Tuesday, March 10, 2009
Amend

About those amendments.

I don't know the current form of the bill, and we won't find out until at least next week, since the Senate refuses to do the Senate summaries they require themselves to do, not to mention its failure to include committee reports in the agenda packet. (Shocker. Is it really too much to ask that the Senate announce the bills it passes and what they say?)

The original version I saw had four different amendments, and I think I heard that there were five, now. One corrects (sigh) typos in the ASUC Constitution. Another rephrases "specific statement of the reasons" to "statement of specific reasons" for recall petitions. Despite what The Daily Cal article says, I believe this is a separate amendment.

The two more substantial ones I saw change the petition requirements (currently 1000 students) to percentages. To recall an officer would require 35% of the number of students who voted in the previous year's election.

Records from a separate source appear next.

Organism: Canis lupus familiaris
Source: Gene Ontology annotations
Aspect: biological process
Evidence codes: IEA electronic annotation

Genes annotated directly (1):
- ACE2 (angiotensin converting enzyme 2): involved in, IEA

GO term: positive regulation of L-proline import across plasma membrane
Any process that activates or increases the frequency, rate or extent of L-proline import across plasma membrane.
Identifier: GO:1905737
Parent terms: is a positive regulation of proline import across plasma membrane; is a regulation of L-proline import across plasma membrane
Regulates: positively regulates L-proline import across plasma membrane
Organism: Homo sapiens
Source: Harmonizome dataset DISEASES Curated Gene-Disease Association Evidence Scores
Set type: disease
Association: gene-disease associations by integrating evidence from manual literature curation
Measurement: association by literature curation

Genes (8):
- PCDH15 (protocadherin related 15)
- USH2A (usherin)
- USH1G (USH1 protein network component sans)
- USH1C (USH1 protein network component harmonin)
- ADGRV1 (adhesion G protein-coupled receptor V1)
- MYO7A (myosin VIIA)
- CLRN1 (clarin 1)
- CDH23 (cadherin related 23)

Gene list: usher syndrome
A syndrome characterized by a combination of hearing loss and visual impairment. (Human Disease Ontology, DOID_0050439)
# AGCUUAU

Organism: Homo sapiens
Source: miEAA, miRBase Seed family mature

microRNAs (2):
hsa-miR-590-5p, hsa-miR-21-5p
Organism: Homo sapiens
Source: Enrichr library Rummagene signatures
Set type: gene sets mined from supplementary tables of open-access papers
Resource: https://rummagene.com/

Labelled down (14):
ACADS CD55 CXCL12 EFNA1 EGR3 HMGB1 KAZALD1 LMO3 LRP4 NSDHL PDE3B PLAU PSMB3 THY1

Gene set: PMC9538974-JCB 202111137 TableS3.xlsx-AD16 EX527 Down Genes GO BP-Unnamed 72
Study: PMC9538974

I've heard that some people made the strange claim that the bar for recalling Senators should somehow be lower than the bar for recalling executives. This reflects a very odd way of looking at representation.

To review, executives represent the entire student body. They don't compete with each other, and the winner of the election gets the single office. Recalling such a person should be as simple as the student body saying they want a better representative for the entire student body.

Senators, on the other hand, are elected in a proportional representation system, which means they typically represent the will of a small minority of voters (~5%). For the majority of campus to deny a minority of voters the voice they rightfully deserve should be a much more severe undertaking than to replace a representative of the entire student body.

The last amendment requires 25% of the student body to sign a petition to put an initiative or Constitutional amendment on the ballot. This is largely irrelevant, since no one attempts initiatives, nor does anyone try to get Constitutional amendments through the petition process, since the Senate can do it far easier, and they typically refuse to exercise their discretion to shoot down bad referenda or amendments.

I don't know what these amendments currently look like, or if there are any other ones.